And we would have been, if the decision hadn't been snatched from our hands.

 

VI. Doomsday Plus Eight 

I waited until after brunch—Lord God, how I learned to loathe noodles and tomato paste!—to dress for my trip to the garage to prepare the Lotus. Ern knew I would be packing heavy heat, the twelve-gauge, when I drove away as their escort. To conserve fuel I intended to drive behind them, catching up and then coasting until they were well ahead before I eased ahead again. But none of them left the tunnel to watch me collect my hardware and spare ammo. I made a second trip for the battery and the jerrycan with the remainder of my fuel.

Fully dressed in my Halloween outfit, I hauled the second load across my lawn in bright sunshine, through an ankle-deep layer of dead leaves, to the garage. Here and there I saw the fresh green of tender young weeds, prodded into unseasonal growth by irradiation. The twelve-gauge wouldn't fit under the Lotus's dash so I stashed it more or less out of sight in the foot well, where my left thigh would keep it company.

The fuel went in quickly; the battery, not so quickly. My damned rubber gloves and the fogging of my goggles made me a prize klutz.

I was afraid I'd have to push-start my little bolide, but eventually it coughed, cleared its throat in a healthy rasp, then began to purr. I let it idle and knelt with my tire gauge to see if pressures were okay. I'd been outside about ten minutes, two rems' worth, and figured on running back in another minute or so if the right rear tire was as healthy as the others. Kneeling with my head near the exhaust pipe, I heard muffled staccato reports and simultaneous metallic clangs, and I fell back on my keester. With the scarf over my ears I didn't interpret the sounds correctly; I thought the engine had munched a valve.

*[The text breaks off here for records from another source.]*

Path2Models BMID000000140895: Aminoacyl-tRNA biosynthesis
Organism: Caldicellulosiruptor kristjanssonii (strain ATCC 700853 / DSM 12137 / I77R1B)
26 reactions and 48 genes.
The model assigns no subsystems; reactions are grouped by the KEGG pathway of their KEGG reaction. Arrows are two-way because the pipeline did not curate directions.

reaction | equation | compartment | EC | gene rule | PMID
MNXR55425_i: 10-Formyltetrahydrofolate:L-methionyl-tRNA N-formyltransferase | (6S)-5,6,7,8-tetrahydrofolate + N-formylmethionyl-tRNA(fMet) ⇌ 10-formyltetrahydrofolate(2-) + Met-tRNA(Met) | intracellular | 2.1.2.9 | Calkr_1029 | -
MNXR48613_i: L-Methionine:tRNAMet ligase (AMP-forming) | H(+) + diphosphate(3-) + AMP + Met-tRNA(Met) ⇌ ATP + L-methionine zwitterion + tRNA(Met) | intracellular | 6.1.1.10 | Calkr_0268 or MetaCyc_GI3P_273_MONOMER | -
MNXR55176_i: L-Cysteine:tRNA(Cys) ligase (AMP-forming) | H(+) + ATP + L-cysteine zwitterion + tRNA(Cys) ⇌ diphosphate(3-) + AMP + L-cysteinyl-tRNA(Cys) | intracellular | 6.1.1.16 | Calkr_2254 or MetaCyc_GI3P_2309_MONOMER | -
MNXR48752_i: L-glutamate:tRNA(Glu) ligase (AMP-forming) | ATP + L-glutamate + tRNA(Glu) ⇌ diphosphate(3-) + AMP + L-glutamyl-tRNA(Glu) | intracellular | 6.1.1.17, 6.1.1.24 | Calkr_0946 or Calkr_2256 or MetaCyc_GI3P_938_MONOMER or MetaCyc_GI3P_969_MONOMER or MetaCyc_GI3P_2311_MONOMER | -
MNXR59559_i: Glu-tRNA(Gln):L-glutamine amido-ligase(ADP-forming) | H2O + ATP + L-glutamine zwitterion + L-glutamyl-tRNA(Glu) ⇌ 2 H(+) + ADP + L-glutamate + Gln-tRNA(Gln) + phosphate | intracellular | 6.3.5.7 | Calkr_1951 or Calkr_1952 or Calkr_1953 or MetaCyc_GI3P_1996_MONOMER or MetaCyc_GI3P_1998_MONOMER | -
MNXR35885_i: L-Glutamine:tRNA(Gln) ligase (AMP-forming) | H(+) + diphosphate(3-) + AMP + Gln-tRNA(Gln) ⇌ ATP + L-glutamine zwitterion + tRNA(Gln) | intracellular | 6.1.1.18 | - | -
MNXR36000_i: Asp-tRNA(Asn):L-glutamine amido-ligase (ADP-forming) | H2O + ATP + L-glutamine zwitterion + L-aspartyl-tRNA(Asn) ⇌ 2 H(+) + ADP + L-glutamate + Asn-tRNA(Asn) + phosphate | intracellular | 6.3.5.6 | Calkr_1951 or Calkr_1952 or Calkr_1953 or MetaCyc_GI3P_1996_MONOMER or MetaCyc_GI3P_1998_MONOMER | -
MNXR48605_i: L-Asparagine:tRNA(Asn) ligase (AMP-forming) | H(+) + diphosphate(3-) + AMP + Asn-tRNA(Asn) ⇌ L-asparagine zwitterion + ATP + tRNA(Asn) | intracellular | 6.1.1.22 | - | -
MNXR48604_i: L-Aspartate:tRNAAsp ligase (AMP-forming) | ATP + L-aspartate(1-) + tRNA(Asn) ⇌ diphosphate(3-) + AMP + L-aspartyl-tRNA(Asn) | intracellular | 6.1.1.-, 6.1.1.23 | - | -
MNXR55086_i: L-Aspartate:tRNA(Asp) ligase (AMP-forming) | ATP + L-aspartate(1-) + tRNA(Asp) ⇌ diphosphate(3-) + AMP + L-aspartyl-tRNA(Asn) | intracellular | 6.1.1.12, 6.1.1.23 | Calkr_2008 or MetaCyc_GI3P_2059_MONOMER | -
MNXR48610_i: L-Isoleucine:tRNA(Ile) ligase (AMP-forming) | H(+) + diphosphate(3-) + AMP + L-isoleucyl-tRNA(Ile) ⇌ L-isoleucine zwitterion + ATP + tRNA(Ile) | intracellular | 6.1.1.5 | Calkr_1337 or MetaCyc_GI3P_1362_MONOMER | -
MNXR48609_i: L-Histidine:tRNA(His) ligase (AMP-forming) | H(+) + diphosphate(3-) + AMP + L-histidyl-tRNA(His) ⇌ L-histidine zwitterion + ATP + tRNA(His) | intracellular | 6.1.1.21 | Calkr_2009 or MetaCyc_GI3P_1491_MONOMER or MetaCyc_GI3P_2060_MONOMER | -
MNXR48614_i: L-Phenylalanine:tRNA(Ala) ligase (AMP-forming) | H(+) + diphosphate(3-) + AMP + L-phenylalanyl-tRNA(Phe) ⇌ ATP + tRNA(Phe) + L-phenylalanine | intracellular | 6.1.1.20 | Calkr_1268 or Calkr_1269 or MetaCyc_GI3P_1293_MONOMER or MetaCyc_GI3P_1294_MONOMER | -
MNXR48603_i: L-Arginine:tRNA(Arg) ligase (AMP-forming) | 2 H(+) + diphosphate(3-) + AMP + Arg-tRNA(Arg) ⇌ ATP + L-argininium(1+) + tRNA(Arg) | intracellular | 6.1.1.19 | Calkr_0529 or MetaCyc_GI3P_544_MONOMER | -
MNXR48608_i: glycine:tRNA(Gly) ligase (AMP-forming) | H(+) + diphosphate(3-) + AMP + glycyl-tRNA(Gly) ⇌ glycine + ATP + tRNA(Gly) | intracellular | 6.1.1.14 | Calkr_1395 or MetaCyc_GI3P_1420_MONOMER | -
MNXR48615_i: L-Serine:tRNA(Ser) ligase (AMP-forming) | H(+) + diphosphate(3-) + AMP + L-seryl-tRNA(Ser) ⇌ ATP + L-serine + tRNA(Ser) | intracellular | 6.1.1.11 | Calkr_0640 or MetaCyc_GI3P_658_MONOMER | -
MNXR60695_i: L-serine:tRNASec ligase (AMP-forming) | H(+) + ATP + L-serine + tRNA(Sec) ⇌ diphosphate(3-) + AMP + L-seryl-tRNA(Sec) | intracellular | 6.1.1.11 | Calkr_0640 or MetaCyc_GI3P_658_MONOMER | -
MNXR50045_i: L-Valine:tRNAVal ligase (AMP-forming) | H(+) + diphosphate(3-) + AMP + L-valyl-tRNA(Val) ⇌ L-valine zwitterion + ATP + tRNA(Val) | intracellular | 6.1.1.9 | Calkr_1476 or MetaCyc_GI3P_1502_MONOMER | -
MNXR39686_i: L-Alanine:tRNA(Ala) ligase (AMP-forming) | H(+) + diphosphate(3-) + AMP + Ala-tRNA(Ala) ⇌ ATP + L-alanine zwitterion + tRNA(Ala) | intracellular | 6.1.1.7 | Calkr_1318 or MetaCyc_GI3P_1343_MONOMER | -
MNXR55679_i: L-Lysine:tRNALys ligase (AMP-forming) | H(+) + ATP + L-lysinium(1+) + MNXM95609 ⇌ diphosphate(3-) + AMP + L-lysyl-tRNA(Lys) | intracellular | 6.1.1.6 | Calkr_1523 or MetaCyc_GI3P_1550_MONOMER | -
MNXR48611_i: L-Leucine:tRNA(Leu) ligase (AMP-forming) | H(+) + diphosphate(3-) + AMP + Leu-tRNA(Leu) ⇌ L-leucine zwitterion + ATP + tRNA(Leu) | intracellular | 6.1.1.4 | Calkr_1236 or MetaCyc_GI3P_1261_MONOMER | -
MNXR48616_i: L-Threonine:tRNA(Thr) ligase (AMP-forming) | H(+) + diphosphate(3-) + AMP + L-threonyl-tRNA(Thr) ⇌ L-threonine zwitterion + ATP + tRNA(Thr) | intracellular | 6.1.1.3 | Calkr_1911 or MetaCyc_GI3P_1956_MONOMER | -
MNXR48617_i: L-Tryptophan -tRNA(Trp) ligase (AMP-forming) | H(+) + diphosphate(3-) + AMP + L-tryptophyl-tRNA(Trp) ⇌ ATP + tRNA(Trp) + L-tryptophan zwitterion | intracellular | 6.1.1.2 | Calkr_1920 or MetaCyc_GI3P_1965_MONOMER | -
MNXR39679_i: L-Tyrosine:tRNA(Tyr) ligase (AMP-forming) | H(+) + diphosphate(3-) + AMP + L-tyrosyl-tRNA(Tyr) ⇌ ATP + L-tyrosine zwitterion + tRNA(Tyr) | intracellular | 6.1.1.1 | Calkr_0654 or MetaCyc_GI3P_672_MONOMER | -
MNXR39691_i: L-proline:tRNA(Pro) ligase (AMP-forming) | H(+) + diphosphate(3-) + AMP + L-prolyl-tRNA(Pro) ⇌ L-proline + ATP + tRNA(Pro) | intracellular | 6.1.1.15 | Calkr_2021 or MetaCyc_GI3P_2072_MONOMER | -
MNXR59509_i: L-Glutamate:tRNA(Gln) ligase (AMP-forming) | H(+) + ATP + tRNA(Gln) + L-glutamate ⇌ diphosphate(3-) + AMP + L-glutamyl-tRNA(Glu) | intracellular | 6.1.1.24 | Calkr_2256 or MetaCyc_GI3P_969_MONOMER | -

Genes: Calkr_1029, Calkr_0946, Calkr_2256, MetaCyc_GI3P_938_MONOMER, MetaCyc_GI3P_969_MONOMER, MetaCyc_GI3P_2311_MONOMER, Calkr_1337, MetaCyc_GI3P_1362_MONOMER, Calkr_2009, MetaCyc_GI3P_1491_MONOMER, MetaCyc_GI3P_2060_MONOMER, Calkr_1268, Calkr_1269, MetaCyc_GI3P_1293_MONOMER, MetaCyc_GI3P_1294_MONOMER, Calkr_0529, MetaCyc_GI3P_544_MONOMER, Calkr_2254, MetaCyc_GI3P_2309_MONOMER, Calkr_1395, MetaCyc_GI3P_1420_MONOMER, Calkr_2008, MetaCyc_GI3P_2059_MONOMER, Calkr_0640, MetaCyc_GI3P_658_MONOMER, Calkr_0268, MetaCyc_GI3P_273_MONOMER, Calkr_1476, MetaCyc_GI3P_1502_MONOMER, Calkr_1318, MetaCyc_GI3P_1343_MONOMER, Calkr_1523, MetaCyc_GI3P_1550_MONOMER, Calkr_1236, MetaCyc_GI3P_1261_MONOMER, Calkr_1911, MetaCyc_GI3P_1956_MONOMER, Calkr_1920, MetaCyc_GI3P_1965_MONOMER, Calkr_0654, MetaCyc_GI3P_672_MONOMER, Calkr_2021, MetaCyc_GI3P_2072_MONOMER, Calkr_1951, Calkr_1952, Calkr_1953, MetaCyc_GI3P_1996_MONOMER, MetaCyc_GI3P_1998_MONOMER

But my Lotus continued its quiet purr. I scrambled up, leaned over the doorsill, shut off the ignition. That's when I heard the throb of a big V-eight heading toward the house.

For the space of a heartbeat I felt the joy of unexpected good fortune; and then remembered that my gate had been locked, and reassessed the sounds I'd thought were engine trouble. Someone had used an automatic weapon on my gate.

I stepped near the window, I let my goggles hang at my throat, and picked up the mattock Devon had shouldered a week before. A mattock handle fits loosely into the steel head, unlike an ax. I slipped the hickory shaft from the head, watching through a crack in the old garage door while the pickup followed my gravel drive and stopped near the garage. The pickup had a Contra Costa County logo on the driver's door, but it also had several indented holes through the side panels. They were just about the size of rifle slugs. One headlight had been shattered.

Four men were crammed in the cab. The first to get out was obviously the man in charge, a big sturdy loafer wearing khakis that were too small for him and a shiny badge that looked wrong on him. He carried a pump shotgun in one hand and a long-barreled police .38 in a holster.

The man who emerged after him wore khakis and badge too; a tall, slow-moving fellow without a sidearm. The leader commanded, "Move it, Ellis, and this time remember not to point this thing until you're ready to use it." With that he handed the shotgun to Ellis. Both men swept my acreage with their eyes as the third man scrambled out. The driver stayed put. Someone had taped around the windows, and the three dudes who got out all wore gloves and sunglasses. No respirators or masks of any kind; if these guys were sheriff's deputies, I was a teenage werewolf.

The third man out wore slacks and pullover and carried one of the little vintage Air Force carbines. Not much of a threat at two hundred yards, but closer in on auto fire it could rattle you full of thirty-caliber holes. He glanced toward the Lotus, then said, "You want me for backup, Dennison?"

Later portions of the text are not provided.